105 F. 59, 44 C.C.A. 357, 1900 U.S. App. LEXIS 3809
CourtCourt of Appeals for the Eighth Circuit
DecidedNovember 5, 1900
DocketNo. 1,400
StatusPublished
Cited by30 cases

This text of 105 F. 59 (Tubbs v. United States) is published on Counsel Stack Legal Research, covering Court of Appeals for the Eighth Circuit primary law. Counsel Stack provides free access to over 12 million legal documents including statutes, case law, regulations, and constitutions.

Bluebook
Tubbs v. United States, 105 F. 59, 44 C.C.A. 357, 1900 U.S. App. LEXIS 3809 (8th Cir. 1900).

Opinion

CALDWELL, Circuit Judge,

after stating the case as above, delivered the opinion of the court.

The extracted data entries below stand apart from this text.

Paper: PMC5137802
Source: Rummagene, which extracts columns of genes from supplementary tables. Genes are given as human symbols even where the study used another organism, and not in the table's order.

Column: v1.xml-Table_1-Predisposing_gene
Genes (5): BAP1 FH FLCN MET VHL
Paper: PMC13753216
Gene lists read by software from the paper's tables and supplementary files (Rummagene). Names were converted to human gene symbols, whatever the organism studied; row order is not kept.

Column: 13073_2026_1746_MOESM2_ESM.xlsx-S3-Unnamed_1; 13073_2026_1746_MOESM2_ESM.xlsx-S4-Unnamed_1; 13073_2026_1746_MOESM2_ESM.xlsx-S7-Unnamed_1; 13073_2026_1746_MOESM2_ESM.xlsx-S11-Supplementary_Table_S11_Comparison_of_traditional_minigene_and_patient_RNA_splicing_assay_results
Genes (7): ATM, BRCA2, CHEK2, PALB2, RAD51C, RAD51D, TP53

Column: 13073_2026_1746_MOESM2_ESM.xlsx-S5-Unnamed_1
Genes (6): ATM, BRCA2, CHEK2, PALB2, RAD51C, TP53
Gene lists read by software from the paper's tables and supplementary files (Rummagene). Names were converted to human gene symbols, whatever the organism studied; row order is not kept.

Genes (19): ADH1B APOC1 ARL15 ATXN2 BLK COBLL1 DDR1 FADS1 FADS2 FTO MAP4 NOTCH4 OPRL1 SEMA7A SLC39A8 TM6SF2 TOMM40 TRIB1 ZNF512
Column: 41431_2021_Article_911.nxml--Genes
Caption: well-defined regions harboring (246) SNPs with significant associations with at least four traits (Fig. **3**)  Regions harboring SNPs with four-trait pleiotropic significant effects (p value < 1e−8)URAGCKR C2orf16ZNF512COBLL1MAP4SEMA3F-AS1ADH1BSLC39A8ARL15DDR1NOTCH4LOC157273BLKTRIB1FADS1FADS2ATXN2SEMA7AFTOTM6SF2APOC1TOMM40OPRL1

Paper: PMC8633382
Paper: PMC9896138
Gene lists read by software from the paper's tables and supplementary files (Rummagene). Names were converted to human gene symbols, whatever the organism studied; row order is not kept.

Column: sjac225.nxml--Cytokine
Caption: higher in sera of Cohort A than in sera of Cohorts B and C (**Tables 7**)  Cytokine Comparison Between CohortsIL-5IL-13IL-2IL-6IL-9IL-10IFNγTNFαIL-17AIL-17FIL-4IL-22
Genes (10): IL10 IL13 IL17A IL17F IL2 IL22 IL4 IL5 IL6 IL9
Genes (370): EXT1, RPS18, B2M, GRN, MAP3K1, CYBA, ARRB2, TTBK2, FRMD4A, SRGAP2, NSF, MANBA, CST3, ELL2, RPL18, USP39, ABCC4, HLA-DPA1, SNCA, HSPB1, MAP3K5, CMTM3, MON2, SRGAP1, CFL1, NAALADL2, MED13L, CCND3, HAVCR2, TREM2, KIF16B, FMN1, KHDRBS3, SLC1A5, LINGO1, ZNF846, COX4I1, CSGALNACT1, RPS8, BST2, RB1, SRGAP2B, ST3GAL1, KCNIP4, LRMDA, CELF2, FCGR3A, MAML2, QKI, NPTN, HNRNPK, HLA-C, SYNDIG1, MYL6, HLA-A, CHD6, UBA52, ARHGDIB, RPL18A, ARMC9, GNG7, SLC38A2, FOXN3, GON4L, RBM26, ETS2, VPS53, NINJ1, FAM168A, ALOX5, LCP1, ADAM28, SRGAP2C, RPS2, IRAG2, CD74, HLA-DPB1, SLC47A1, LYL1, BMPR1A, TMEM119, PMS1, TPI1, LAMTOR4, HSP90AB1, TMBIM6, HLA-DRB5, TXNIP, APOO, HSPA1B, C1QC, MARCKS, YWHAB, HLA-DRA, IGSF21, MBTD1, VPS13D, CTSH, BIN1, ATXN1, CCR1, RPSA, PTMA, FCHSD2, CD14, FGD2, ARHGAP24, DLG2, DIP2B, TSPO, PPP2R5C, AOAH, DNM2, MLXIP, TENM4, ST6GAL1, FMNL3, ARPC1B, KCNQ3, CAMK1D, WWOX, RIN2, PSAP, RPL38, CNPY3, AMBRA1, ZFAND3, CORO1A, WDR37, RGS19, RPL28, RPL36, RNF213, RPL13A, ITPR2, ARB2A, HAMP, ARHGAP26, BNIP3L, RPS17, RPS16, RPL15, GYPC, PLD1, CDK6, ANKRD17, RPS15A, CUL3, EIF4G3, MCF2L, RASGEF1C, RPL3, LYVE1, RPS27A, PIK3AP1, APBA1, PCNX2, OOEP, GARNL3, TLN2, SCAF8, SYTL3, PPP6R2, RPL4, SCAMP2, KANSL1, TMEM123, BLNK, RPS9, RPL37A, SYT17, APOC1, ADAP2, RPS15, CHST11, FSCN1, ALOX5AP, BOD1L1, IMMP2L, FTL, UVRAG, RPS28, RPL10, CALR, MKNK1, CD68, LAPTM4A, PFN1, RPS11, NUBPL, SFMBT2, C1QA, RPL13, LAPTM5, ELMO1, TMSB10, B3GNT5, RPS12, PAK1, EPB41, RPLP1, GOLM2, HCK, AHCYL2, ZBTB20, CACNA1D, C1QB, ITGA9, GOLGA4, RPS14, NCKAP5, KCTD12, LARP4B, RBM47, FAM177B, PGGT1B, TTC7A, HLA-E, RPL10A, ANKRD44, SLC25A6, NAV2, CSF1R, APOE, LPIN2, RPL8, RPS25, HLA-B, SPP1, RPS7, GRK3, PRPF40A, SSH2, GAB2, SH2B3, SEC61A1, RACK1, RCSD1, CEBPB, UBR2, PCBP1, ACTB, CD63, HSPA5, PDE3B, BCAS3, HCLS1, RPL7A, PIP4K2A, GPX1, RPS29, AGO4, RPL27, RAB10, TXNRD1, R3HDM2, TCF25, USP4, RPL41, STK10, RAP1GAP2, TYROBP, MEF2C, TCF12, SERF2, SNX29, ABHD12, SELPLG, TAPBP, RBM25, USP15, ARL15, SDK1, RABGAP1L, RERE, RPLP2, POGZ, RAD51B, CYFIP1, CD81, CTSB, ACTG1, RPL27A, FBXO42, RPL21, UBE2R2, FAR1, CSF2RA, SH3BGRL3, ADGRG1, PRMT2, CDK2AP2, XPO5, WDFY3, RPS19, MYO1F, FOXP2, RAPGEF1, DHFR, TAOK3, RASGEF1B, HCST, TUBA1B, MAPKAP1, PTPRJ, RPL35, FXYD5, PRKN, RPL19, DOCK4, RHOG, SAT1, RPS5, MTSS1, CARD11, CEBPA, ASH1L, ABR, ARMH3, RPS20, MFSD11, LDLRAD4, CAP1, ZNF710, NKTR, CHKA, CSF3R, P3H2, STAB1, CHCHD10, VSIG4, RPS3, INPP5D, TBC1D22A, CD2AP, TMSB4X, ZNRF2, PIK3R5, CELF1, FAU, EEF1D, ATP5MC2, PLXNC1, RPL37, RPLP0, DOCK8, ATP8B4, PTPRE, ZNF609, PRKAG2, MAF, BABAM2, HS3ST4, NCOA3, RPS23, OGA, ARID3A, FCGRT, GAK, WNT2B, AKAP13, LSM4, SLC26A3, RPS27, ARHGAP12, ST6GALNAC3, ARHGEF1, TRIO, GPSM3, ZNF90
Column: 12974_2023_2987_MOESM4_ESM.xls-C7DEG-Table_S3_373_DEGs_identified_in_FDAMic_versus_rest_of_microglia_in_the_Mathys_et_al_dataset
Caption: were found, 183 of which were significantly upregulated in FDAMic (Fig. 3A, Additional file **4**)  Additional file 4: Table S4. A total of 373 DEGs were identified in FDAMic versus the rest of the microglia in the Mathys et al. dataset

Paper: PMC10765928 (part 2 of 2)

On the trial objection was made to the introduction of any evidence by the government in support of the second, fourth, and fifth counts on the first indictment upon the ground “that they do not state facts sufficient to constitute a public offense or a violation of the statutes of the United States, and that they do not, nor does either of them, apprise the defendant, with a sufficient directness or certainty, of the nature of the charge against him.” A like objection was made to the introduction of any evidence in support of the first, third, and fourth counts of the second indictment, “for the reason that it appears from each of them that neither of them contains matter giving information where, how, and of whom might be obtained an article or medicine designed and intended for the procuring of an abortion.” The counts of the first indictment are alike, and, omitting the formal parts, charged that the defendant did “unlawfully; willfully, and knowingly deposit, and cause to be deposited, in a post office of the United States, to wit, the post office at Alcester, in the county of Union, state of South Dakota, for mailing and delivery by the post-office establishment of the United States, certain nonmailable matter, to wit, a letter inclosed in an envelope, and which said letter was obscene, lewd, and lascivious, and of an indecent character, and is offensive, and unfit to be set forth in this instrument, and to be spread at length upon the records of this honorable court, wherefore the grand jurors aforesaid do not set forth the same in this indictment, and which said envelope containing the letter aforesaid was then and there directed to and addressed as follows, that is to say, 'Miss Clara Saltness, Alcester, S. D.’; he, the said Richard A. Tubbs, then and there well knowing the contents of the said letter, and the character thereof, and well knowing the said letter to be obscene, lewd, lascivious, and of an indecent character.”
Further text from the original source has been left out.